The debate over density in Denver seems to have entered a new and ugly phase. From now on, if you live in a neighborhood zoned mainly for single-family homes and happen to oppose a nearby proposal for higher-density development, brace yourself: You are likely to be called a racist.
The tactic was on display in January during a dispute over an application by seven homeowners for a rezoning on South Holly Street in Hilltop to allow 23 condos. In the days before city council’s vote on the plan, developer Jason Lewiston declared, according to the Denverite news website, that the project was a “metaphor for the future of Denver. Are we going to retain whites-only, single-family zoning … or are we going to get past we going to get past race-based zoning from the 1960s?”
Kaboom! So opponents of higher density, whose motives have nothing to do with racism and everything to do with what they perceive as quality of life issues such as congestion and safety, are the moral equivalent of bigots fighting integration a half-century ago?

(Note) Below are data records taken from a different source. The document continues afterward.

# indole 2,3-dioxygenase
EC 1.13.11.17
Class: Oxidoreductases > Acting on single donors with incorporation of molecular oxygen (oxygenases) > With incorporation of two atoms of oxygen
Systematic name: indole:oxygen 2,3-oxidoreductase (ring-opening)
Also called: indole oxidase; indoleamine 2,3-dioxygenase (ambiguous); indole:O2 oxidoreductase; indole-oxygen 2,3-oxidoreductase (decyclizing); IDO (ambiguous); indole:oxygen 2,3-oxidoreductase (decyclizing)

Reaction
indole + O2 = 2-formylaminobenzaldehyde

Reactions in KEGG
Indole + Oxygen <=> 2-Formylaminobenzaldehyde (R02338)

Substrates
indole; O2

Products
2-formylaminobenzaldehyde

Pathways
Tryptophan metabolism (map00380)

Comment
Enzymes from the plants Tecoma stans, Jasminum grandiflorum and Zea mays are flavoproteins containing copper. They are part of enzyme systems that form either anthranil (2,1-benzoisoxazole) (Tecoma stans), anthranilate (Jasminum grandiflorum) or both (Zea mays) as the final product. A second enzyme from Tecoma stans is not a flavoprotein, does not require copper, and is part of a system that forms anthranilate as the final product.

History
EC 1.13.11.17 created 1972, modified 1986

References
NAIR PM and VAIDYANATHAN CS. AN INDOLE OXIDASE ISOLATED FROM THE LEAVES OF TECOMA STANS. Biochim Biophys Acta 81:496-506 (1964) PMID:14170321
Chauhan YS et al. Detection of an indole oxidizing system in maize leaves. Biochem Biophys Res Commun 83:1237-45 (1978) PMID:697856
Divakar NG et al. Indole oxygenase from the leaves of Jasminum grandiflorum. Plant Sci Lett 15:177-181 (1979)
Kunapuli SP and Vaidyanathan CS. Purification and Characterization of a New Indole Oxygenase from the Leaves of Tecoma stans L. Plant Physiol 71:19-23 (1983) PMID:16662784
Pathway figure: Organophosphonate utilization pathways are enriched in low P soils
Paper: The Role of Phosphorus Limitation in Shaping Soil Bacterial Communities and Their Metabolic Capabilities. Angela M. Oliverio, et al. mBio. 2020 Sep-Oct;11(5):e01718-20. PMC7593963, F4

Caption: Organophosphonate utilization pathways are enriched in low P soils. (A) The core C-P lyase pathway and detection of particular components across both data sets. We note that phnP was not classified under phosphorus metabolism in the SEED subsystems, so we did not test for responsiveness to P availability; however, we did detect phnP in both data sets. (B) The phosphonotase pathway and detection of components across both data sets. For all gene categories, red indicates that a category is significantly enriched in low P soils. Squares and circles refer to detection in the Australian and Panamanian soils, respectively.
beta-D-Glc-(1->4)-beta-D-Glc-(1->3)-alpha-D-Gal-diphosphoundecaprenol (cpd47274) in ModelSEED biochemistry

formula C73H120O22P2, charge -2, mass 1411.685; SMILES C/C=C(/C)CC/C=C(/C)CC/C=C(/C)CC/C=C(/C)CC/C=C(/C)CC/C=C(/C)CC/C=C(/C)CC/C=C(/C)CC/C=C(\C)CC/C=C(\C)CC/C=C(\C)COP(=O)([O-])OP(=O)([O-])O[C@H]1O[C@H](CO)[C@H](O)[C@H](O[C@@H]2O[C@H](CO)[C@@H](O[C@@H]3O[C@H](CO)[C@@H](O)[C@H](O)[C@H]3O)[C@H](O)[C@H]2O)[C@H]1O; InChIKey UUOBPLQNWTZJRI-CDOAACBZSA-L

Synonyms: (glucosyl)2-galactosyl-diphosphoundecaprenol; beta-D-glucosyl-(1->4)-beta-D-glucosyl-(1->3)-alpha-D-galactosyl-diphosphoundecaprenol

MetaCyc CPD-23224

Formed in:
- UDP-glucose + beta-D-Glc-(1->3)-alpha-D-Gal-PP-Und <=> UDP + H+ + beta-D-Glc-(1->4)-beta-D-Glc-(1->3)-alpha-D-Gal-diphosphoundecaprenol (rxn58204)
Consumed in:
- Acetyl-CoA + beta-D-Glc-(1->4)-beta-D-Glc-(1->3)-alpha-D-Gal-diphosphoundecaprenol <=> CoA + 6-O-acetyl-beta-D-Glc-(1->4)-beta-D-Glc-(1->3)-alpha-D-Gal-PP-Und (rxn59629)
RNA-seq - wt vs TF overexpression (indirect evidence; Cromie 2017, PMID 28673928). Strain F45. Condition: 4 days growth YPD, 30.C. Genes positively regulated (34):
PAU3, YDR008C, CPP3, YDR193W, TLD1, YER119C-A, YFL068W, YGL165C, BIL2, FMP48, YGR115C, YHR145C, YJL152W, DMO1, DAN4, YLR108C, YLR415C, YML034C-A, YMR013W-A, SNO4, YNL105W, BIO5, YOL085C, YOR203W, YOR225W,
YOR277C, YPL142C, YAL045C, IMD1, YAR075W, YBL108W, YBR064W, YEL076C-A, YLR154W-B

RNA-seq analysis - WT vs TF Deletion (indirect evidence; PMID 39637084). Strain F13. Condition: Grown on YPD (2% glucose) agar plates at 30° C for 5 days, 3–5 colonies were pooled per sample. The structured outside region of the colonies was used for the wild-type. Transcription factor gene deletion. Genes negatively regulated (805):
SEO1, MMS4, IML3, YSA1, ATG14, OPY1, YBR137W, YBR138C, RTC2, ICS2, AMN1, UBS1, SSE2, YBR184W, AIM4, PGI1, YBR197C, KTR4, DER1, LDH1, KTR3, AME1, RIB5, DPB3, VBA2,
SUL1, PAU24, COS2, PEX34, KAR4, PBN1, POF1, ATG22, GRX1, FUS1, YCL001W-A, YCL001W-B, CIT2, RVS161, ADP1, PGK1, POL4, PET18, RBK1, MATALPHA2, ERS1, AHC2, GIT1, YCR102C, LRG1,
ADY3, AIM6, YDL218W, MGT1, NUS1, UFD2, RPL41A, CRD1, ARF2, RDI1, PPH21, RPL41B, SRF1, STF1, VCX1, CYK3, DUN1, GET3, SNU23, NUR1, YDL085C-A, SUB2, YET3, RAD59, NPC2,
PRM7, BSC1, MRX9, ERP3, YDL009C, PTC1, RAD57, MAF1, DAD1, ATG31, RPC11, TPI1, UBC5, YDR061W, AIM7, PAA1, RAD55, TFB5, AFR1, SSS1, TVP15, MRX14, RUB1, CSN9, SAS4,
CAB5, SPC19, RAV2, CRF1, HTB1, HTA1, FMN1, MET32, HSP78, PMP3, DPP1, MGP12, NSE3, CPR5, IPK1, YFT2, PEP7, IRC3, MRX8, CNL1, GGA1, YPR1, VPS74, FRQ1, PHO92,
ATP17, LSM6, RGA2, ARO10, MUS81, CIN10, IAT4, STE14, RPN9, GPI17, PPM1, YHP1, PFA5, PKH1, LPP1, SMT3, EMI1, GRX2, FPR2, APA2, FDC1, IRC4, RMD6, DLD3, PCM1,
PAU2, VMA3, YEL023C, PMP2, YAT2, PHM8, KRE29, HVG1, YER039C-A, MXR1, ERG28, SPO73, ISD11, ICL1, RRT13, RGI1, TDA2, YOS1, YER076C, IES5, SHC1, YER138W-A, MAG1, ADK2, TMT1,
COS4, AGP3, EMP47, ACT1, YPT1, AGX1, STE2, HSP12, SEC4, YPI1, FAR7, MET10, ERJ5, KGD4, ZRT1, ZIP2, PDE1, BOL2, YGL204C, EMP24, YIP4, YGL159W, ROG1, MET13, MON1,
SNF4, VPS73, PKP2, ERV14, TYW3, ALG13, RIM8, RNA15, OCH1, PNC1, AGA2, MPO1, ERG26, STF2, THG1, MSP1, TIM21, KSS1, MTE1, YGR067C, PDC6, DBF2, VMA21, YGR117C, YGR122W,
FHN1, PRE9, THI4, GPC1, GTO1, TRS65, PEX35, TDH3, MVB12, TRX2, GPI1, PET54, HSV2, BNS1, KEL2, CPD1, MGA1, ENO1, FOL2, CAB4, BGL2, ERV29, IMA1, VMR1, WSC4,
AIM17, LAG1, OSH7, NEM1, VPS29, YSC83, ARG4, YHR022C, VMA16, SLT2, VMA10, DOG2, DOG1, VMA22, PPE1, PTC7, HXT1, TRR2, ERP5, YHR112C, IGO2, ARO9, YHR140W, CHS7, ATG7,
ENO2, CTR2, CRG1, YHR210C, SOA1, SUC2, REV7, TPM2, AYR1, PRM5, SDP1, YIL102C, SEC28, SER33, SPO22, PKP1, EMA17, EMC5, MNT3, NAS2, BET1, IST3, MET28, FLO11, DAL4,
DCG1, MBB1, ELO1, ATG27, RFA3, TOH1, ASG7, TPK1, FMP33, INO1, SFH5, YJL132W, IME2, CHS6, PET130, TPH3, CTK2, SYS1, SAG1, TDH2, MET3, CAL4, PEX39, HUL4, OSM1,
APS2, MNN14, EAF6, TMH11, STE18, SFC1, AIM25, VPS25, MET5, HOM6, YJR142W, COS5, FRE2, CBT1, YKT6, CNB1, STE3, PIR3, YKL162C, KDX1, GPM1, CMC1, RCI50, RMA1, VPH2,
APN1, YKL107W, YKL106C-A, GFA1, CWP1, YJU2, SRX1, YET1, MDM35, ANR2, DCW1, NFU1, UGP1, YKL033W-A, ARC19, CAP1, SFT1, MET14, TOF2, YPT52, HEL1, NTR2, GMH1, HFL1, KTR2,
BET3, MET1, YKR070W, AIM29, DAD2, OMA1, TVP38, PXL1, SRL3, UBP11, SKG1, FLO10, MHT1, MMP1, JLP1, YLL053C, AQY2, COF1, LDB18, UBI4, PAU17, SSA2, THI73, SSK1, TEN1,
YLR030W, YLR031W, SMF3, NFG1, STU2, MLO50, EMA19, OSW2, SPC3, RAX2, ARP6, SUL2, NYV1, ERG27, YPS1, TIS11, SHH4, APS1, IDP2, NCW2, ATG38, CCC1, YLR225C, ECM22, CSC1,
ARV1, SSP120, SYM1, LCB5, TMA7, SEC22, RSO55, COQ11, EXG1, HRI1, MET17, UBC12, CDA1, NMA1, GAS2, NIT3, LUG1, BUD8, VPS38, NMD4, MDM30, FBP1, BLS1, PUN1, VPS36,
CDC73, RPN13, ATG17, ATG23, CNA1, GMC2, VMA6, SST2, RIF2, YLR456W, COS3, YML131W, CUE4, DAK1, ITT1, SMA2, HUG1, SML1, SPC2, VPS71, ERV25, YPT7, CDC5, ADI1, SEC59,
PEX9, MSS1, CSI1, YET2, ARA2, STB2, KAR5, TVP18, IRC21, SDD2, YMR082C, YMR090W, AIP1, CTF13, SRT1, YMR103C, YPK2, MED11, SHH3, ASI1, NCW1, DLT1, SAS2, PSO2, LDO16,
IMP1, YMR158C-A, INP2, ALD3, DDR48, SIP18, FPY1, ADD37, CIK1, CLN1, ERG2, TAF9, HOR7, ROY1, YMR262W, CUE1, YMR265C, RSN1, GPI12, YKU70, GOT1, LIP1, COS1, ABH1, MSB3,
WSC2, MET2, IST1, ATX1, DSL1, TEX1, YTP1, YNL234W, ATG4, YNL208W, RTT106, YNL193W, CHS1, PGA2, LSM7, FYV6, CPT1, TEP1, MLS1, RHO2, TCB2, END3, TPM1, YNL058C, OCA2,
GPI15, SIW14, HHF2, PBI2, YNL011C, PYP1, CPR8, PPG1, HUB1, EGO4, ARC35, MNT4, YNR061C, YNR066C, BSC5, YOL159C-A, CSS3, IMA2, ZPS1, GRE2, VPS68, MDH2, RRI2, MSB4, ZEO1,
YOL107W, MHF1, PHM7, MET22, DDR2, LDS2, OPI10, CMK2, HRD1, HTZ1, YSP3, ERP4, YOR019W, BUB3, PEP12, CKB2, IRC23, ASE1, KTR1, OST2, TRS33, PFY1, IAH1, SIA1, SPP2,
ATG40, ISN1, PNS1, DDP1, GET4, MED4, ALE1, PEX27, LIP5, HES1, APC5, RIM20, HUA2, YOR289W, YOR292C, YOR296W, SFG1, COT1, HSH49, GNT1, TYE7, SNX3, SCP1, RAD17, FIT2,
YOR385W, YOR387C, HSP33, HSP32, YPL264C, THI21, ATG41, IQG1, SAR1, RKM1, PGC1, PRM3, OYE3, MRX4, REV3, ATG29, SET6, PRM4, PEP4, RRD2, PPT2, ODC1, SPO19, RNY1, VPS30,
FMP30, YPL088W, YDC1, VPS28, CWC27, RET3, ULA1, SNF8, HAT1, HAL1, REC8, YPR014C, YPR015C, CCL1, ATH1, YOP1, HOS1, YPR078C, DBF20, YPR127W, MSS18, NCA2, RHO1, MET16, BET2,
MLC2, AQY1, HPA2, AIM2, BOL3, NTG1, SSA1, SWD1, PAU7, YAR064W, YAR066W, PHO11, MRX3, SCS22, YEL1, PTH2, PTC3, YBL055C, SEC17, RRT1, ERD2, LSM2, HTA2, ECM15, HHF1,
HHT1, YBR013C, GRX7, GAL7, PDX3, FIG1, FAT1, CST26, FMP23, REG2, MRX18, TSC3, ALG14, ECM8, SLM4, YBR085C-A, SIP4, YJL070C, YHC3, IKS1, LOG1, PEP8, YJL052C-A, TDH1, IRC18,
TAD2, KAR2, BET4, MAD2, YCL019W, EGO2, YDR003W-A, YDR034C-D, SNR19, YDR034C-C, YDR098C-B, YDR210W-A, YER053C-A, YFL041W-A, YHL015W-A, YHR050W-A, YHR175W-A, CMI7, MCO6, YJL113W, LLP1, YLR157C-B, YKL068W-A, DPA10, YLR410W-A,
ERI1, YMR175W-A, YMR230W-A, YNL284C-A, SLO1, KSH1, MIP6, MCO10, YOR192C-A, YOR343W-B, YOR343W-A, YOR376W-A, LSR1, MNC1, SNR31, SNR34, SNR35, SNR40, SNR41, SNR42, SNR48, SNR51, SNR52, SNR62, SNR68,
SNR7-L, SNR7-S, SNR70, SUF6, SUS1, YDR210C-D, YDR210W-B, YDR261W-A, YDR261W-B, YGR161W-A, YGR161W-B, YLR410W-B, YOR192C-B, YOR192C-C, YPR158W-B, YPR159C-A, YNCJ0013C, YNCP0023W, YNCL0032C, YNCH0005W, RPR1, MIN6, ICR1, PWR1, RUF20,
WIP1, FMP49, YGL194C-A, YPR145C-A, YPR170W-B
3,5-DHPG
Type: synthetic organic

Targets:
1. mGlu1 receptor [Grm1] (agonist, full agonist; pKi 5.8; rat; PMID 12695537, 8035201)
2. mGlu5 receptor [Grm5] (agonist, partial agonist; pIC50 5.4; rat; PMID 11080213, 8035201)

Alas, Lewiston is hardly alone in his view that single-family zoning is morally tainted. Minneapolis politicians cited historical racism when they voted last year to become the first big city to abolish single-family zoning. In Seattle, meanwhile, the planning commission released a report arguing that “the growing economic exclusivity of detached housing in single-family zones contributes to disparity along racial lines by continuing the legacy of excluding all but those who have the economic resources to buy homes.” That’s a bloated way of saying you need a good income to buy a home in Seattle’s soaring market, and that whites (Asians, too, in that city) are more likely to have the money.
This is not to deny that zoning in the past could be used as a tool of racial exclusion. As Slate (which applauded Minneapolis’ ban on single-family zoning) explained, “The U.S. Supreme Court struck down race-based zoning in 1917, but nine years later, found it constitutional for a Cleveland suburb to ban apartment buildings. The idea that you could legislate out not just gritty industrial facilities but also renters spread rapidly.” When single-family zoning was buttressed by red-lining in bank lending, “steering” by the real-estate profession and the lack of a significant black or Hispanic middle class, it did keep some neighborhoods white.
But to impose that history on today’s reality and broad-brush single-family zoning as a “whites only” policy is grotesquely unfair — and even bizarre in such progressive bastions as Minneapolis, Seattle and Denver.
I actually don’t have a position on the Hilltop project, which was ultimately blocked by five council members, and found myself sympathizing at times with each side during last month’s hearing. It also may be that a developer will build something less desirable on part of the land without rezoning.
Nor have I reflexively opposed higher density in Denver, some of which is clearly necessary to meet housing demand.
There is even a respectable (and essentially libertarian) case that widespread single-family zoning contributes to housing scarcity and should be tweaked to allow a few options — although I’ve not jumped to that side of the fence.
What is not respectable, however, is playing the race card in density debates in an attempt to seize the moral high ground and sully opponents.
The tactic is also tone deaf in a city in which recent growth, particularly in higher density central neighborhoods, has resulted in a whitening of the overall population. A report last year by the Downtown Denver Partnership on six neighborhoods whose population has tripled since 2000 leaves no doubt. These newcomers have been overwhelmingly white and single. This was the subtext behind the protests and vandalism that erupted in 2017 in response to a sign by a Five Points coffee shop praising gentrification.
Councilman Kevin Flynn pointed out another inconvenient fact in commenting on the project. His heavily single-family district in southwest Denver is both relatively affordable and “majority minority.”
It would be nice if we could have a debate in which both sides acknowledged there are trade-offs in pursuing density — benefits as well as downsides. Yet that seems elusive. Some opponents seem reluctant to concede that scarcity is a prime component in housing prices, or that any additional density is desirable. And some officials in the Hancock administration and on city council seem unwilling to admit that high-density cities here and around the world are far more likely to be subject to severe traffic congestion than low-density cities — even when mass transit is superb.
So skirmishes over density will be bitter. They will become positively toxic, however, if some density proponents are going to insist that single-family zoning is a tool of segregation.
Vincent Carroll is the former editorial page editor of both the Rocky Mountain News and The Denver Post, where a version of this column first appeared.